Im Januar traf sich unser Literaturkreis. Wir sprachen über unsere Lieblingsbücher, schlemmten und verliehen nach eingehender Diskussion schließlich den Preis “Funky Buch des Jahres 2019“. Dies ist der Sieger – vorgestellt von einem lieben Mitglied unserer Jury, nämlich von Susanne Hunke!

Man nimmt dieses Buch in die Hand und weiß nach dem ersten Absatz, dass man es sofort zu Ende lesen muss. Kein Satz ist zu viel, keiner zu wenig. Das Buch hat nur 88 Seiten, aber man kann es dreimal lesen und ist immer noch begeistert.

Es beginnt mit dem Tod der Mutter am 07.04.1986 im Altersheim. Schon der erste Satz erinnert an Camus´ “Der Fremde“. Zwei Wochen danach beginnt Annie Ernaux mit diesem einfühlsamen Buch. Es ist eine bleibende Erinnerung an eine große Frau, es ist eine komplizierte Mutter-Tochter-Beziehung, es ist eine Biographie in Romanform, es ist große Literatur, Soziologie und Geschichtsschreibung in einem.
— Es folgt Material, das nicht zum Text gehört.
Paper: PMC10256945
Source: Rummagene, which extracts columns of genes from supplementary tables. Genes are given as human symbols even where the study used another organism, and not in the table's order.

Column: JHRS-16-70.pdf-4-Unnamed_0
Genes (5): ESR1 AMHR2 LHCGR FSHR AMH
Paper: PMC6920370
Source: Rummagene, which extracts columns of genes from supplementary tables. Genes are given as human symbols even where the study used another organism, and not in the table's order.

Column: 41598_2019_Article_55832.nxml--Gene
Caption: We identified variants with high confidence for **1**  Summary of 10 disorders with established high reliable causative variantsNR5A1TTC8(BBS8)CNVEDAUPK3ASTK11APCGAMTCHMATXN3
Genes (8): APC, ATXN3, CHM, EDA, GAMT, NR5A1, STK11, UPK3A
Source: Rummagene, which extracts columns of genes from supplementary tables. Genes are given as human symbols even where the study used another organism, and not in the table's order.

Genes (88): KLF17 KIT B2M ERBB2 WNT1 CD24 MYC SNAI1 ACTB MERTK AXL FOXA2 KITLG FLOT2 ETFA TWIST2 ZEB1 ITGB1 BMI1 DLL4 LATS1 JAK2 JAG1 STAT3 CXCL8 HDAC1 LIN28A THY1 MYCN GSK3B NOTCH2 GATA3 PLAUR MS4A1 FZD7 TWIST1 CHEK1 HPRT1 DDR1 TGFBR1 GAPDH ID1 ENG PTPRC MUC1 SIRT1 ITGA6 PROM1 DNMT1 KLF4 NFKB1 NOTCH1 NOS2 CD38 ITGA4 SOX2 ATXN1 PLAT BMP7 FGFR2 ABCG2 DLL1 ALDH1A1 ATM YAP1 DACH1 ZEB2 ALCAM NANOG DKK1 EGF PECAM1 ABCB5 ITGA2 IKBKB WEE1 CD44 LIN28B RPLP0 EPCAM SAV1 SMO MAML1 WWC1 FOXP1 CD34 POU5F1 PTCH1
Column: oncotarget-07-30935-s002.xlsx-Hoja1-Unnamed_3
Caption: of 84 genes linked to CSCs properties according to the manufacturer instructions (Supplemental Information; **Supplementary Table S2**)

Paper: PMC5058729
Paper: PMC9549503
Source: Rummagene, which extracts columns of genes from supplementary tables. Genes are given as human symbols even where the study used another organism, and not in the table's order.

Column: JCMM-26-5054-s001.docx-0-SART1
Caption: levels were normalized to 18S rRNA levels. All primer sequences were listed in Table **S2**  Appendix S1  Click here for additional data file
Genes (7): LACC1 FREM2 P2RX7 ACADS CHRNA5 ALG1 IGF1R

Column: JCMM-26-5054-s001.docx-0-IL4R
Caption: levels were normalized to 18S rRNA levels. All primer sequences were listed in Table **S2**  Appendix S1  Click here for additional data file
Genes (7): PSMD7 SLC12A3 POU5F1B MC1R GPX4 CDK5RAP3 SULT1A1

Column: JCMM-26-5054-s001.docx-0-GDF15
Caption: levels were normalized to 18S rRNA levels. All primer sequences were listed in Table **S2**  Appendix S1  Click here for additional data file
Genes (7): COMT CYBRD1 DMAC2 ZNRF3 COL6A5 COL3A1 ATF4

Column: JCMM-26-5054-s001.docx-0-ADD1
Caption: levels were normalized to 18S rRNA levels. All primer sequences were listed in Table **S2**  Appendix S1  Click here for additional data file
Genes (6): CHD7 GHR NUDT6 OPRM1 HFE EDNRA

Column: JCMM-26-5054-s001.docx-0-TEK
Caption: levels were normalized to 18S rRNA levels. All primer sequences were listed in Table **S2**  Appendix S1  Click here for additional data file
Genes (5): FMR1 EMD COL15A1 HTR2C SLC27A4

Column: JCMM-26-5054-s001.docx-1-Gene
Caption: levels were normalized to 18S rRNA levels. All primer sequences were listed in Table **S2**  Appendix S1  Click here for additional data file
Genes (7): NRF1 MFN2 OPA1 TFAM MFN1 MFF FIS1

Die Autorin beschreibt das Leben ihrer Mutter, einer einfachen Frau aus Arbeiterverhältnissen. Später hatte sie einen kleinen Laden, der gleichzeitig Küche und Wohnzimmer war. Sie bekam eine Tochter, die im Alter von sechs Jahren an Diphterie gestorben ist. Einige Jahre danach wurde ihr wieder eine Tochter geboren (die spätere Autorin Annie Ernaux). Mehr Kinder durften es nicht sein, denn nur einem konnte man nach ihrer Ansicht eine Zukunft in besseren Kreisen bieten. Ihre vier Geschwister sind verbittert, von Alkohol und Armut gekennzeichnet, schon früh gestorben. Ein Leben lang kämpfte sie darum, ihren sozialen Status zu verbessern, doch erst der Tochter gelingt das. Damit entsteht eine Distanz zwischen der Tochter und der Mutter. Erst mit der Krankheit (Alzheimer) gibt es eine Wiederannäherung der beiden. Je hilfloser die Mutter wurde, umso mehr wuchs die Liebe zu ihr.